Start of Dataset excerpts

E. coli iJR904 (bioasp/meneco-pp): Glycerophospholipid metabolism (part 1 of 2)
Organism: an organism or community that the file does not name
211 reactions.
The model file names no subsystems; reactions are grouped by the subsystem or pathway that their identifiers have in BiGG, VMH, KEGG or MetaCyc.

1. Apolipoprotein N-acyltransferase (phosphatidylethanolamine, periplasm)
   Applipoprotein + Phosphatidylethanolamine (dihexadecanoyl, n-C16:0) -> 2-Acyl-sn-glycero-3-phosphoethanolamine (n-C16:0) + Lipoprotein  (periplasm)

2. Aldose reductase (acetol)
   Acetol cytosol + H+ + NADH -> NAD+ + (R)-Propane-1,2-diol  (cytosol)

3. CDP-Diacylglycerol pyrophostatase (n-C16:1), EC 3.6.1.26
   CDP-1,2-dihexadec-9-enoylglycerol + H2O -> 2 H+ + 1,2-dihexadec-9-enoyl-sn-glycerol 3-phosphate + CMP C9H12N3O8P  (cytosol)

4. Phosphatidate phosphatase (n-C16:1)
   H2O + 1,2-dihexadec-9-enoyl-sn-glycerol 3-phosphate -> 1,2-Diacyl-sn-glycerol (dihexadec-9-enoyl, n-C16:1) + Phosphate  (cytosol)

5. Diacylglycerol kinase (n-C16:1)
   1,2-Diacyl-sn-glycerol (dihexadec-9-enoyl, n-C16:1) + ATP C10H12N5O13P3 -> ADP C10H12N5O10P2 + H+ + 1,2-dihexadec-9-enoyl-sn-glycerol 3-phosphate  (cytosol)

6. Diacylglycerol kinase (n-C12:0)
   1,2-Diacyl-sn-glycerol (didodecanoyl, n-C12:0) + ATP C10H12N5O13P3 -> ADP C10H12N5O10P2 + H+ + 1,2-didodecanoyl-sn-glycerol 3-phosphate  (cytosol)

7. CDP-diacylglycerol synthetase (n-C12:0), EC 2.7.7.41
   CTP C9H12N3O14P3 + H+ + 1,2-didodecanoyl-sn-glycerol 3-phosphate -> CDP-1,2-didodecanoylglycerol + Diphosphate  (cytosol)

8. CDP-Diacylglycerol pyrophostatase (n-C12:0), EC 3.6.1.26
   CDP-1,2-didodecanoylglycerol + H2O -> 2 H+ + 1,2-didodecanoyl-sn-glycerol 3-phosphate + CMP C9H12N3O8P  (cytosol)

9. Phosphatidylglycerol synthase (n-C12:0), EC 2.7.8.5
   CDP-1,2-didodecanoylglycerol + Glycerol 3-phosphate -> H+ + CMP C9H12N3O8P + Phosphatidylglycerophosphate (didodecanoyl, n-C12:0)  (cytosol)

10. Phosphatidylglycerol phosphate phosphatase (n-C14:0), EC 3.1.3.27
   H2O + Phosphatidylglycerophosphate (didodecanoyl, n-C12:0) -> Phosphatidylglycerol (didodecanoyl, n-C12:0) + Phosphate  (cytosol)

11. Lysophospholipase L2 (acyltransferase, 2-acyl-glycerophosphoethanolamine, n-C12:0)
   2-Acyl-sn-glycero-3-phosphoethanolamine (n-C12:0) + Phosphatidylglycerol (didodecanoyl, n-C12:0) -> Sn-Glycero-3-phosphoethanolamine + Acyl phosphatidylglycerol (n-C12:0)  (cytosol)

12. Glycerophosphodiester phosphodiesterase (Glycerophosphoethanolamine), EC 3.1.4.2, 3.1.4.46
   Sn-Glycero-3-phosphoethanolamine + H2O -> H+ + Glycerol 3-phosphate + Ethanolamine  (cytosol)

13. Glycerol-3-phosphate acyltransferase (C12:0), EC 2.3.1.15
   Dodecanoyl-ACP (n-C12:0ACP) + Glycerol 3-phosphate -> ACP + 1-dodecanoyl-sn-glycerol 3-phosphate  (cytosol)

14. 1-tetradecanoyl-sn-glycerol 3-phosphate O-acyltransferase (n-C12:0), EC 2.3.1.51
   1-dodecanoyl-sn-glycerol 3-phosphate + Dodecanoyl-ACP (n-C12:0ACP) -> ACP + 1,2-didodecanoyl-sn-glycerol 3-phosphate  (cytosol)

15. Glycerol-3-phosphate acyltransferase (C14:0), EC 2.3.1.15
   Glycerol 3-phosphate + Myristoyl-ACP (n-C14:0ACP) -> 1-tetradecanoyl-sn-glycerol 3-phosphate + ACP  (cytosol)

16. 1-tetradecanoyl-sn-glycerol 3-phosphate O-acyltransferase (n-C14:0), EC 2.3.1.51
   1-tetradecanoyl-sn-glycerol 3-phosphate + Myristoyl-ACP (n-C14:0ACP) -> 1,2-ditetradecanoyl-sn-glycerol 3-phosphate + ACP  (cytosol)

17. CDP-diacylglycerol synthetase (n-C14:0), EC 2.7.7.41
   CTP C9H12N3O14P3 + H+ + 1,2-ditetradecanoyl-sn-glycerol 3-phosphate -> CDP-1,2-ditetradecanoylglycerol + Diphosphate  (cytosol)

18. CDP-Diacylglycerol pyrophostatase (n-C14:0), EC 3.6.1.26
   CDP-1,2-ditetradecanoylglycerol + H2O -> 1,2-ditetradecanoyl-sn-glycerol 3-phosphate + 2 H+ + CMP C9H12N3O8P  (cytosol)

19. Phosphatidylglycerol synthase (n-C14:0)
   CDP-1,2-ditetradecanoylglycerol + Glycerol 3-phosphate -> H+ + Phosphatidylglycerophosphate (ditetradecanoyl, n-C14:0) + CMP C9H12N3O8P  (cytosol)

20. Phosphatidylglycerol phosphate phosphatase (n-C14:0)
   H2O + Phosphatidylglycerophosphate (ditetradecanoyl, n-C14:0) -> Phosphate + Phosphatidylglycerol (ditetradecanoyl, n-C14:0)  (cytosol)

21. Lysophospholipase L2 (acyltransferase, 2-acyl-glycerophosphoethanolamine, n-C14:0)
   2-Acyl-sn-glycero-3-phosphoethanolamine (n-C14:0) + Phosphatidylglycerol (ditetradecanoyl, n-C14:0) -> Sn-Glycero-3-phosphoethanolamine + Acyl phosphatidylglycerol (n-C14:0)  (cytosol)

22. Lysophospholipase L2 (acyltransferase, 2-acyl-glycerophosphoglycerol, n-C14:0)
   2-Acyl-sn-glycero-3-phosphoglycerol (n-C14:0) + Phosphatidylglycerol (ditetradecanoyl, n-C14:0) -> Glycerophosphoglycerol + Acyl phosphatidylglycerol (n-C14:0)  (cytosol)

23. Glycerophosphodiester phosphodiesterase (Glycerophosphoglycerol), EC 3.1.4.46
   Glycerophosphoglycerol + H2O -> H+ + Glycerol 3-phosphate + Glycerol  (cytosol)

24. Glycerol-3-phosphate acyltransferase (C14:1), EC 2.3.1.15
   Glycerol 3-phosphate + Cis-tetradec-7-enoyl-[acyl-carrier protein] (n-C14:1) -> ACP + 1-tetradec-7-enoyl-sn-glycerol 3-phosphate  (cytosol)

End of Dataset excerpts
Start of Dataset excerpts

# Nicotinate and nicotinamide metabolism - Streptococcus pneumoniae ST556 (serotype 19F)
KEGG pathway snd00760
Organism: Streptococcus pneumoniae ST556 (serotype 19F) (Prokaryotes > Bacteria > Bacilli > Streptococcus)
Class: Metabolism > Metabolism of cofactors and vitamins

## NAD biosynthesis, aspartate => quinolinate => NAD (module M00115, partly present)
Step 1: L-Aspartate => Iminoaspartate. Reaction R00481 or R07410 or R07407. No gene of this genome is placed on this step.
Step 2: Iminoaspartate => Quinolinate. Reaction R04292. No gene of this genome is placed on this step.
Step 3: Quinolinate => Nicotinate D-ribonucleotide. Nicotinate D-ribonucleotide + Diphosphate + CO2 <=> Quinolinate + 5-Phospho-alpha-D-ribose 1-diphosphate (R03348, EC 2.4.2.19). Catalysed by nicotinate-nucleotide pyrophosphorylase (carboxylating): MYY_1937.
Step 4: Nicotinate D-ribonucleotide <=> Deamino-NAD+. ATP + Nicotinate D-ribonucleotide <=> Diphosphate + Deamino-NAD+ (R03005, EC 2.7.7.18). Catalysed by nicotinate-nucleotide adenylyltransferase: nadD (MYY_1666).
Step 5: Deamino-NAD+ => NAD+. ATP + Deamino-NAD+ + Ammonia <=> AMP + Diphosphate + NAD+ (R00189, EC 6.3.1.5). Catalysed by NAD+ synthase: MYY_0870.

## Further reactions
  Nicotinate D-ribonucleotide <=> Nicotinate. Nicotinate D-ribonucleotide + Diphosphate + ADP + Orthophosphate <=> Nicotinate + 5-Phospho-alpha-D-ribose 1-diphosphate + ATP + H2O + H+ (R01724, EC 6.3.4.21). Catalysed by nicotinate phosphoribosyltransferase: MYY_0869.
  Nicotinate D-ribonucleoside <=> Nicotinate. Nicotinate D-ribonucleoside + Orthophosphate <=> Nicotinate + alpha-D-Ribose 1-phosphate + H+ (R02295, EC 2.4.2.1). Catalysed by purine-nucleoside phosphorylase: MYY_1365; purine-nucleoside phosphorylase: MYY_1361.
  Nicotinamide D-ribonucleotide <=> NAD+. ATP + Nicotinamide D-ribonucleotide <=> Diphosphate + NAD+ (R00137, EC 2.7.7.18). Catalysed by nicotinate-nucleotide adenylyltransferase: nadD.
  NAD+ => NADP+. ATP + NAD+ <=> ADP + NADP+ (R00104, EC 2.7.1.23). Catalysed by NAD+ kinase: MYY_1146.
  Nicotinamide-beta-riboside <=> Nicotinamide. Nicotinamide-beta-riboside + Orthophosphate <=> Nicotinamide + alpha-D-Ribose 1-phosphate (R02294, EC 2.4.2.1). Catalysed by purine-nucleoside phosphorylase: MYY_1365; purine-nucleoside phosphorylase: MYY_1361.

End of Dataset excerpts

# Exercise prompt:
Work out how many lines above contain the word "purine". Give only the number.

# Result for this exercise:
2